Un vendredi soir sur la Terre…

Ce vendredi matin avait pourtant bien commencé. Rien d’extraordinaire, juste la vie qui suit son cours. Au réveil, M. Puffin m’avait fait remarquer que nous étions vendredi 13 – il venait de le voir sur son téléphone/réveil – et nous plaisantons sur le fait de savoir si l’Islande propose également des grosses cagnottes à gagner pour l’occasion, histoire de ne pas tenter notre chance une fois de plus. Puffin junior entamait sa première journée d’école complète. Le temps était splendide… froid, mais ensoleillé avec un magnifique ciel bleu. Je revois Puffin junior jouer au foot avec ses nouveaux copains à la fin de la classe. Puis le retour à la maison bien au chaud, quelques démarches administratives de rigueur pour notre installation.

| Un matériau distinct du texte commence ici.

- Acetaldehyde [extracellular space] <=> Acetaldehyde [periplasm]. acetaldehyde diffusion extracellular to periplasm, no gene assigned.
- Acetaldehyde [periplasm] <=> Acetaldehyde [cytosol]. Acetaldehyde Reversible Transport, periplasmatic, no gene assigned.
- N-acetyl-D-glucosamine [extracellular space] <=> N-acetyl-D-glucosamine [periplasm]. N-acetyl-D-glucosamine diffusion extracellular to periplasm, no gene assigned.
- N-acetyl-D-glucosamine [periplasm] + Phosphoenolpyruvate [cytosol] => N-acetyl-D-glucosamine 6-phosphate(2-) [cytosol] + Pyruvate [cytosol]. N-Acetyl-D-glucosamine transport via PEP:Pyr PTS, periplasmatic, no gene assigned.
- N-Acetylisoniazid [cytosol] <=> N-Acetylisoniazid [periplasm]. N-Acetylisoniazid permease, periplasmatic, no gene assigned.
- N-Acetylisoniazid [extracellular space] <=> N-Acetylisoniazid [periplasm]. N-Acetylisoniazid diffusion extracellular to periplasm, no gene assigned.
- Acetaminophen glucuronide [extracellular space] <=> Acetaminophen glucuronide [periplasm]. Acetaminophen glucuronide diffusion extracellular to periplasm, no gene assigned.
- Acetaminophen glucuronide [periplasm] + H+ [periplasm] => Acetaminophen glucuronide [cytosol] + H+ [cytosol]. Glucuronate transport in via proton symport Acetaminophen glucuronide, periplasmatic, no gene assigned.
- Acetaminophen Glucuronide [extracellular space] <=> Acetaminophen Glucuronide [periplasm]. Acetaminophen Glucuronide diffusion extracellular to periplasm, no gene assigned.
- Acetaminophen Glucuronide [periplasm] + H+ [periplasm] => Acetaminophen Glucuronide [cytosol] + H+ [cytosol]. Glucuronate transport in via proton symport Acetaminophen Glucuronide, periplasmatic, no gene assigned.
- acetaminophen/ paracetamol [cytosol] => acetaminophen/ paracetamol [periplasm]. beta-glucuronidase reaction product export Acetaminophen, periplasmatic, no gene assigned.
- acetaminophen/ paracetamol [extracellular space] <=> acetaminophen/ paracetamol [periplasm]. acetaminophen/ paracetamol diffusion extracellular to periplasm, no gene assigned.
- Acetyl 4-Aminobenzoylglycine Glucuronide [extracellular space] <=> Acetyl 4-Aminobenzoylglycine Glucuronide [periplasm]. Acetyl 4-Aminobenzoylglycine Glucuronide diffusion extracellular to periplasm, no gene assigned.
- Acetyl 4-Aminobenzoylglycine Glucuronide [periplasm] + H+ [periplasm] => Acetyl 4-Aminobenzoylglycine Glucuronide [cytosol] + H+ [cytosol]. Glucuronate transport in via proton symport Acetyl 4-Aminobenzoylglycine Glucuronide, periplasmatic, no gene assigned.
- Acetyl 4-Aminobenzoylglycine [cytosol] => Acetyl 4-Aminobenzoylglycine [periplasm]. beta-glucuronidase reaction product export Acetyl 4-Aminobenzoylglycine, periplasmatic, no gene assigned.
- Acetyl 4-Aminobenzoylglycine [extracellular space] <=> Acetyl 4-Aminobenzoylglycine [periplasm]. Acetyl 4-Aminobenzoylglycine diffusion extracellular to periplasm, no gene assigned.
- Acetate [extracellular space] <=> Acetate [periplasm]. acetate diffusion extracellular to periplasm, no gene assigned.
- Acetate [periplasm] <=> Acetate [cytosol]. acetate transporter, periplasmatic, no gene assigned.
- Adenosine [extracellular space] <=> Adenosine [periplasm]. Adenosine diffusion extracellular to periplasm, no gene assigned.
- Adenosine [periplasm] + H+ [periplasm] <=> Adenosine [cytosol] + H+ [cytosol]. Adenosine Transport Cnt3, periplasmatic, no gene assigned.
- Adenosylcobalamin [extracellular space] <=> Adenosylcobalamin [periplasm]. Adenosylcobalamin diffusion extracellular to periplasm, no gene assigned.
- Adenosylcobalamin [periplasm] + ATP [cytosol] + H2O [cytosol] => Adenosylcobalamin [cytosol] + ADP [cytosol] + H+ [cytosol] + phosphate [cytosol]. Adenosylcobalamin transport via ABC system, periplasmatic, no gene assigned.
- Adenosylcobalamin [cytosol] => Adenosylcobalamin [periplasm]. Release of B12 by SIMPle Diffusion, periplasmatic, no gene assigned.
- 2-Oxoglutarate [extracellular space] <=> 2-Oxoglutarate [periplasm]. 2-Oxoglutarate diffusion extracellular to periplasm, no gene assigned.
- 2-Oxoglutarate [periplasm] + H+ [periplasm] <=> 2-Oxoglutarate [cytosol] + H+ [cytosol]. 2-oxoglutarate reversible transport via symport, periplasmatic, no gene assigned.
- L-alanyl-L-aspartate [extracellular space] <=> L-alanyl-L-aspartate [periplasm]. L-alanyl-L-aspartate diffusion extracellular to periplasm, no gene assigned.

Le repas en famille d’un vendredi soir ordinaire et le relâchement naturel qui fait la transition entre la semaine et le week-end suivi du rituel des douches et du coucher des minis-Puffins, comme d’habitude.

Nous avions prévu une soirée studieuse : mise à jour de site, écriture pour le blog… et puis une alerte info qui annonce une fusillade sur Paris. Rien de bien alarmant, nous en recevons quasiment une par semaine où seul le nom de la ville varie. La deuxième alerte est plus précise et coupe court à nos projets. Comme pour beaucoup, la soirée s’arrête. Heureusement, nous sommes rapidement rassurés sur la sécurité de nos proches et connaissances – merci Facebook ! -. Cela ne nous empêche pas de suivre les évènements la boule au ventre, un peu plus horrifiés et profondément plus tristes à chaque nouveau détail relayé par la presse ou les réseaux sociaux.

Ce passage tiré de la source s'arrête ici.